* **About this exercise**
From the data below, set down exactly the lines between the one holding "Traes_2DL_865292483 Traes_2BL_62B18949F Traes_4AS_6262F990C" and the one holding "Traes_2AL_773EA7A5A Traes_6BL_3849FD56B Traes_1BL_6215D102F", inclusive, and no others.

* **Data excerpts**
=== Section Start ===

L-leucine biosynthesis in Liquorilactobacillus sucicola DSM 21376 = JCM 15457

Class: Amino-acid biosynthesis. Proteins placed by automatic annotation (unreviewed entries).

Sub-pathway: L-leucine from 3-methyl-2-oxobutanoate
Step 2 of 4: 3-isopropylmalate dehydratase (EC 4.2.1.33). Genes: leuD (FD15_GL000038, A0A023CZW6), leuC (FD15_GL000039, A0A0R2DTF3)
  (2R,3S)-3-isopropylmalate = (2S)-2-isopropylmalate [RHEA:32287]
Step 4 of 4: branched-chain-amino-acid transaminase (EC 2.6.1.42). Genes: FD15_GL000333 (A0A023CZW4)
  L-isoleucine + 2-oxoglutarate = (S)-3-methyl-2-oxopentanoate + L-glutamate [RHEA:24801]
  L-leucine + 2-oxoglutarate = 4-methyl-2-oxopentanoate + L-glutamate [RHEA:18321]
  L-valine + 2-oxoglutarate = 3-methyl-2-oxobutanoate + L-glutamate [RHEA:24813]
L-leucine biosynthesis in Hirondellea gigas

Class: Amino-acid biosynthesis. Proteins placed by automatic annotation (unreviewed entries).

Sub-pathway: L-leucine from 3-methyl-2-oxobutanoate
Step 3 of 4: 3-isopropylmalate dehydrogenase (EC 1.1.1.85). Genes: A0A6A7GDR0
  (2R,3S)-3-isopropylmalate + NAD(+) = 4-methyl-2-oxopentanoate + CO2 + NADH [RHEA:32271]
L-leucine biosynthesis in Sporolactobacillus laevolacticus DSM 442

Class: Amino-acid biosynthesis. Proteins placed by automatic annotation (unreviewed entries).

Sub-pathway: L-leucine from 3-methyl-2-oxobutanoate
Step 2 of 4: 3-isopropylmalate dehydratase (EC 4.2.1.33). Genes: leuC (P343_00365, V6J0F6), leuD (P343_00370, V6J2B2)
  (2R,3S)-3-isopropylmalate = (2S)-2-isopropylmalate [RHEA:32287]
Step 3 of 4: 3-isopropylmalate dehydrogenase (EC 1.1.1.85). Genes: leuB (P343_00360, V6J928)
  (2R,3S)-3-isopropylmalate + NAD(+) = 4-methyl-2-oxopentanoate + CO2 + NADH [RHEA:32271]
Step 4 of 4: branched-chain-amino-acid transaminase (EC 2.6.1.42). Genes: ilvE (P343_10805, V6J4U7)
  L-leucine + 2-oxoglutarate = 4-methyl-2-oxopentanoate + L-glutamate [RHEA:18321]
  L-valine + 2-oxoglutarate = 3-methyl-2-oxobutanoate + L-glutamate [RHEA:24813]
  L-isoleucine + 2-oxoglutarate = (S)-3-methyl-2-oxopentanoate + L-glutamate [RHEA:24801]
Step 4 of 4: branched-chain-amino-acid transaminase (EC 2.6.1.42). Genes: P343_08995 (V6IWY0)
  L-isoleucine + 2-oxoglutarate = (S)-3-methyl-2-oxopentanoate + L-glutamate [RHEA:24801]
  L-valine + 2-oxoglutarate = 3-methyl-2-oxobutanoate + L-glutamate [RHEA:24813]
  L-leucine + 2-oxoglutarate = 4-methyl-2-oxopentanoate + L-glutamate [RHEA:18321]
L-leucine biosynthesis in Colletotrichum orchidophilum

Class: Amino-acid biosynthesis. Proteins placed by automatic annotation (unreviewed entries).

Sub-pathway: L-leucine from 3-methyl-2-oxobutanoate
Step 2 of 4: 3-isopropylmalate dehydratase (EC 4.2.1.33). Genes: CORC01_09976 (A0A1G4B013)
  (2R,3S)-3-isopropylmalate = (2S)-2-isopropylmalate [RHEA:32287]
Step 3 of 4: 3-isopropylmalate dehydrogenase (EC 1.1.1.85). Genes: CORC01_04675 (A0A1G4BF85), CORC01_02085 (A0A1G4BMK4), CORC01_00623 (A0A1G4BS81)
  (2R,3S)-3-isopropylmalate + NAD(+) = 4-methyl-2-oxopentanoate + CO2 + NADH [RHEA:32271]
Traes_4BS_1751C4BBF EPlTAEG00000003059 Traes_5BS_1751C4BBF Traes_1AS_EE98F3ED0 Traes_5AL_236DA3851 Traes_2BL_00D1D41C7 Traes_2AL_92BE48D82 Traes_5AS_33A8004A5 Traes_2BL_E7D780AAF Traes_1AS_74F7D37E3 Traes_5AL_67C6B0F48 Traes_1BL_BED7D477C Traes_2BS_A7FB874BE Traes_1BL_A33363CE9 Traes_4BL_CC8E15D8A Traes_5BL_917DF323B TRAES3BF137200010CFD_g Traes_5AL_E6B01F2AD Traes_1AL_A7173BBAE Traes_7AL_CF6ADCC75 Traes_1BS_1BCCE78E0 TRAES3BF117200100CFD_g Traes_3DL_794B10D16 Traes_3DS_8291C2F30 Traes_2AL_C3E7F1648
Traes_2DL_865292483 Traes_2BL_62B18949F Traes_4AS_6262F990C Traes_5BL_A329A4339 EPlTAEG00000010100 Traes_2AS_F5534777D Traes_5AL_D0B62864F Traes_1AL_BF84D919F Traes_7BL_C6E6BE7FC Traes_1DS_A31FB6CB2 Traes_7DS_308E38382 Traes_7AL_59D095833 Traes_1AL_905ED296C EPlTAEG00000009099 Traes_4BS_BAB085ADA Traes_3AL_20BEEC0B6 TRAES3BF010400450CFD_g Traes_2DL_897F01771 Traes_5BL_4A6CF4077 Traes_5DL_14CF0CB7B Traes_5DL_C044CD644 Traes_5AL_C97D8329F Traes_4AL_539A61FCB Traes_7DL_69B489A07 Traes_7AS_8A9583180
Traes_2AL_773EA7A5A Traes_6BL_3849FD56B Traes_1BL_6215D102F Traes_5AS_6C109AAB1 EPlTAEG00000001305 Traes_2AL_132E0CB21 Traes_5DS_6674D49C0 Traes_4AS_7C9340F03 EPlTAEG00000002680 Traes_7BL_DF38319C3 Traes_5BL_8F04303FE Traes_5BL_2DCF599D7 Traes_6DL_311F47955 Traes_5DL_9CD4F8FE4 Traes_1BL_6F280C355 Traes_6AL_A88A8576C EPlTAEG00000005541 Traes_7AS_F1E42E424 TRAES3BF144700080CFD_g Traes_1DS_520702625 Traes_3AL_D05233408 Traes_3B_B7D3B69FD EPlTAEG00000005500 Traes_1AL_2312E9D23 Traes_7AL_C0D018B9D
Traes_5DL_AC2377B45 TRAES3BF183000040CFD_g Traes_5BL_035F15D8B Traes_5BL_FE85D06DB Traes_4BS_6606810F5 Traes_5DL_B160EE343 Traes_4AL_8C09A6622 Traes_2BL_60577DBAE Traes_4AS_34DFBA49B EPlTAEG00000007827 Traes_1DL_268ED280A Traes_6AS_78AB46AC6 Traes_2BL_EBE7AD4D4 TRAES3BF036800060CFD_g Traes_5BL_F0FC14B2A Traes_7AS_6A4480EE7 Traes_4AL_CFEC9B74A TRAES3BF020200020CFD_g Traes_5DS_EF247BD30 Traes_5BL_B580E79BC Traes_5DL_1472E3235 Traes_5BL_57816A701 Traes_1AS_02DF6F3EB Traes_1AS_7C15EE1DE Traes_5BL_A595B1943
TRAES3BF113400160CFD_g Traes_5AS_FD395B3CD Traes_5BL_B8AB7C000 TRAES3BF084700050CFD_g Traes_2AS_95B272DDE Traes_3DS_AAE262914 Traes_3DL_73ACAB95C Traes_1DL_078E79078 Traes_7DS_0B0A211A9 Traes_2DL_247929D3E Traes_3DL_D1AFDC9F4 Traes_6DL_BA6F2BE81 Traes_6AS_FBB2AFAAB Traes_6DS_AAA3898C9 Traes_5BL_8E7BB7D361 Traes_6AL_3C54FC349 Traes_5BL_D45BBFEBC Traes_6BL_65F472130 Traes_4BS_D8C3960FE Traes_1BS_64E9CC6E0 TRAES3BF097600020CFD_g Traes_6BL_188D9C8B4 Traes_1BS_F5534777D Traes_6BL_BA8469A15 Traes_5DL_428364FFE
Traes_1BL_987C54D65 Traes_4BL_E7CB51DF3 Traes_7BS_60577DBAE Traes_1AS_FCEBE0781 EPlTAEG00000005738 Traes_2DL_BE6923314 Traes_4BL_80E33158E Traes_3DS_E1BF0B967 Traes_4BL_C3F41C738 Traes_3DS_8A670B311 Traes_2BS_3B9173BAD Traes_2DS_E3F28F0A9 TRAES3BF018900080CFD_g Traes_7DL_7B0741318 Traes_6DS_EC682031E Traes_4AL_8094AC297 Traes_7DS_53C6E8C4E Traes_1DL_C3C407FC1 EPlTAEG00000001873 TRAES3BF008800040CFD_g Traes_2BL_A8C8ACB9C Traes_5BL_59E02504D Traes_3DL_53DC1B688 Traes_5DS_0293D1F91 Traes_2DL_DB6AC7DB2
Traes_2AL_EE1350B36 Traes_5BL_32AEFC86D EPlTAEG00000000800 Traes_5DL_4C15E04AF Traes_6DS_B2748EB95 Traes_2AS_0F4EA930D Traes_2BL_032A12DB3 TRAES3BF060500300CFD_g Traes_1AL_2DEFEB104 Traes_6DL_64EDA85A0 Traes_2BL_301EE0DC7 Traes_1DL_D3A67D587 Traes_1AS_4025A300E Traes_5AL_BF8D0B7C0 EPlTAEG00000001692 Traes_3AL_BD687E543 Traes_4BS_E6A1E95AC Traes_5AL_0DB92CF1C Traes_4BL_45EA5BAB3 Traes_4DS_0A2851AA7 EPlTAEG00000003516 TRAES3BF168600010CFD_g Traes_7BL_2782B04F1 Traes_6BS_A5E14E12B Traes_5AL_738C4E7FD
Traes_2AL_411B944D6 Traes_5BL_8D494D60C Traes_5DL_F84BF5205 TRAES3BF265200010CFD_g EPlTAEG00000009721 Traes_4DL_9DB76B434 Traes_4DL_B3E978E9F Traes_3DL_068AA80131 Traes_1DL_797D879AB Traes_6AL_2C03082B3 Traes_7BS_6536E87CB Traes_5BL_A3C5D7C90 Traes_6BS_678D90F4F Traes_1DL_83E665871 EPlTAEG00000007486 Traes_3DS_B09FCF145 Traes_5DL_F1ECA7165 Traes_3AL_14F4067BA Traes_7DL_F87358368 Traes_1BS_E0D5B3201 Traes_5DS_6A465CAC0 EPlTAEG00000008550 TRAES3BF270500070CFD_g Traes_1BL_C1C4BC78B Traes_6DL_4E7B81402
TRAES3BF039500070CFD_g EPlTAEG00000004390 Traes_5DL_DDE600F0B Traes_5BS_EA45D02B61 TRAES3BF035000160CFD_g EPlTAEG00000005649 Traes_4DL_367544A3B EPlTAEG00000006712 Traes_6DL_EAE6E3AC1 Traes_7DL_6E8C2857D TRAES3BF025700090CFD_g EPlTAEG00000007506 Traes_2AL_680CCAFFF Traes_2BL_D506EE7D2 EPlTAEG00000003443 Traes_1AL_058A93450 Traes_7BS_BBAAFD6EB Traes_1DL_596D40353 Traes_7AS_3B31B1766 Traes_6BS_0FC4EAD0A TRAES3BF153400010CFD_g Traes_3AS_015B900E4 Traes_1BL_DB8D5ECC9 Traes_6AL_79A8397C3 Traes_2AL_B9DD92A2E
Traes_6DL_E00D38C9D Traes_7DS_E79C19A51 Traes_4BS_F5042D336 Traes_2DL_5731F5444 Traes_4DS_486CF7DF0 EPlTAEG00000008707 Traes_5BL_A3268FD30 Traes_4DS_A751A891F Traes_4AL_0654BFC06 Traes_1DL_F8A8E1499 Traes_7DL_7803A2E53 TRAES3BF153400020CFD_TG Traes_4AS_520702625 Traes_4DL_441AD0ABA Traes_5DL_F6C0F4E7B Traes_2AS_5C7DAFECA Traes_5DL_690A481C7 Traes_1AS_2B2592C11 Traes_1DL_2A17EE523 Traes_7BS_0B82BFBBB EPlTAEG00000005792 TRAES3BF270500030CFD_g Traes_4DS_CDC8E6A04 Traes_1DL_8428FC6E8 Traes_3DL_71FAE056C
Traes_4BL_8DB7678BC EPlTAEG00000000548 Traes_2BS_E7B6E117A TRAES3BF066200040CFD_g Traes_1BL_0E23FAB50 Traes_2BS_7A719198F Traes_3AS_B3729DDF2 EPlTAEG00000009663 Traes_5DL_8666CEFB9 Traes_5AL_F4A33E39D Traes_2AL_E59A6FCA8 Traes_3DL_598396C96 EPlTAEG00000000355 Traes_4DL_C424EC0B1 TRAES3BF073300110CFD_g Traes_2DS_E2C86DD0E EPlTAEG00000003011 Traes_5DL_34595A8CC Traes_6DL_5D3264953 Traes_2AL_AB7879087 EPlTAEG00000006875 Traes_1BL_A98B89218 Traes_4BS_7C3C149B6 Traes_5AL_F6FD8FEFF Traes_7AL_E981255F4
EPlTAEG00000004588 Traes_1AS_44E58745C TRAES3BF274200040CFD_g Traes_2BL_EF8A95C4C Traes_2BS_7FA2FCB85 Traes_5AL_CB557B958 Traes_2AS_5EE83A4B2 Traes_2AL_1FB1C44F1 Traes_1AL_ABB49D675 Traes_4AL_95F31D023 Traes_7DS_5EDB9AA5F Traes_1DL_03EFA2FE5 Traes_6AS_81704FC36 EPlTAEG00000002575 Traes_5DL_D3E6BE76F Traes_1AL_CF4148F55 Traes_5DS_60577DBAE TRAES3BF065400240CFD_g Traes_7DL_7CAF8712F Traes_6AS_C2A0304A2 Traes_1AL_734F4BCAF Traes_7DS_83F809A1E Traes_7BS_C646121F11 Traes_7DS_8A2B6179B Traes_1DL_6C7F8D963
EPlTAEG00000007758 Traes_1DL_5D1EBA99F Traes_4AL_8ECAE34E1 Traes_2AS_1F702F68F Traes_3AL_8AAF0BF48 Traes_3DL_DFE5BD85A Traes_5DL_CA0A351D3 Traes_7BL_4409117A8 EPlTAEG00000009275 Traes_6AS_E389F9553 Traes_5DL_0A7630D1E EPlTAEG00000006956 Traes_2DL_59719A939 TRAES3BF114500010CFD_g Traes_3B_2DFE8318A TRAES3BF031100020CFD_g Traes_2AS_B9680EA8D TRAES3BF025800030CFD_g Traes_2BL_07974A6FC EPlTAEG00000003336 EPlTAEG00000005893 TRAES3BF171500010CFD_g Traes_4BS_E811DB673 Traes_4AL_29FFD5855 Traes_5BL_16CB968FB
Traes_2AS_F37A49C291 EPlTAEG00000007725 Traes_6BL_8E27002C6 TRAES3BF091400290CFD_g Traes_2DL_504328F6D Traes_7AS_7D19D3C98 Traes_7AS_18CC870A7 Traes_7AS_F2141DA9B Traes_3DS_93766D593 Traes_3AS_F27BB108C Traes_5AL_33E5EE51F Traes_3DS_8F0CA1ACB EPlTAEG00000000592 Traes_2BS_94D8733BD Traes_4AS_8DB7678BC Traes_2BL_9A491FFCB Traes_4AS_59897BBAB Traes_5AL_B50F68455 Traes_6AS_CBD8DD047 Traes_6BS_1960EC705 Traes_5DL_986D8F6D4 EPlTAEG00000006804 Traes_2BS_371B578C9 Traes_5DL_CB15E6605 TRAES3BF177500070CFD_g
Traes_4BS_668A7A78A Traes_4DS_0490170D0 TRAES3BF111600170CFD_g Traes_4AL_36FAF99DE1 Traes_2AL_07405FB60 EPlTAEG00000003724 Traes_1DS_2E66D8723 Traes_4DL_66D0047A7 Traes_7DL_3D9190302 Traes_5BL_35DBFBEEC EPlTAEG00000005286 Traes_3DS_1A8DD29C0 TRAES3BF087500020CFD_g Traes_6AL_F3BA0E1D6 Traes_2AS_645C4C12C EPlTAEG00000005212 Traes_4BS_087DBE7F9 TRAES3BF161700010CFD_g EPlTAEG00000001867 EPlTAEG00000000153 Traes_2BL_5E3756184 TRAES3BF003200060CFD_g Traes_5BS_7780EE486 TRAES3BF101400020CFD_g Traes_2AS_BB6B8AC48
Traes_2DS_E3708E8B6 Traes_7BL_B928D9222 EPlTAEG00000006656 EPlTAEG00000000481 Traes_6AS_0A93464E7 Traes_1AS_C9F6D11F9 Traes_5BL_39A396CE4 Traes_5DL_4BFF572D5 Traes_5DL_3A1F6A0F1 EPlTAEG00000007751 Traes_2AS_92686E9DA Traes_4AL_27C235951 Traes_5DL_D34420AE3 TRAES3BF022400060CFD_g Traes_5BS_F5534777D Traes_6BS_60577DBAE TRAES3BF110700020CFD_g Traes_1AS_B1C8BE174 Traes_5BL_64F5B8F91 Traes_2BL_F9F0350F3 Traes_4AS_6CE64CB5B Traes_4DS_2B9E82E01 Traes_2DL_47E007976 Traes_5BL_1EA9B7C69 Traes_6DL_0B36E5627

=== Section End ===

* **Response area**
Traes_2DL_865292483 Traes_2BL_62B18949F Traes_4AS_6262F990C Traes_5BL_A329A4339 EPlTAEG00000010100 Traes_2AS_F5534777D Traes_5AL_D0B62864F Traes_1AL_BF84D919F Traes_7BL_C6E6BE7FC Traes_1DS_A31FB6CB2 Traes_7DS_308E38382 Traes_7AL_59D095833 Traes_1AL_905ED296C EPlTAEG00000009099 Traes_4BS_BAB085ADA Traes_3AL_20BEEC0B6 TRAES3BF010400450CFD_g Traes_2DL_897F01771 Traes_5BL_4A6CF4077 Traes_5DL_14CF0CB7B Traes_5DL_C044CD644 Traes_5AL_C97D8329F Traes_4AL_539A61FCB Traes_7DL_69B489A07 Traes_7AS_8A9583180
Traes_2AL_773EA7A5A Traes_6BL_3849FD56B Traes_1BL_6215D102F Traes_5AS_6C109AAB1 EPlTAEG00000001305 Traes_2AL_132E0CB21 Traes_5DS_6674D49C0 Traes_4AS_7C9340F03 EPlTAEG00000002680 Traes_7BL_DF38319C3 Traes_5BL_8F04303FE Traes_5BL_2DCF599D7 Traes_6DL_311F47955 Traes_5DL_9CD4F8FE4 Traes_1BL_6F280C355 Traes_6AL_A88A8576C EPlTAEG00000005541 Traes_7AS_F1E42E424 TRAES3BF144700080CFD_g Traes_1DS_520702625 Traes_3AL_D05233408 Traes_3B_B7D3B69FD EPlTAEG00000005500 Traes_1AL_2312E9D23 Traes_7AL_C0D018B9D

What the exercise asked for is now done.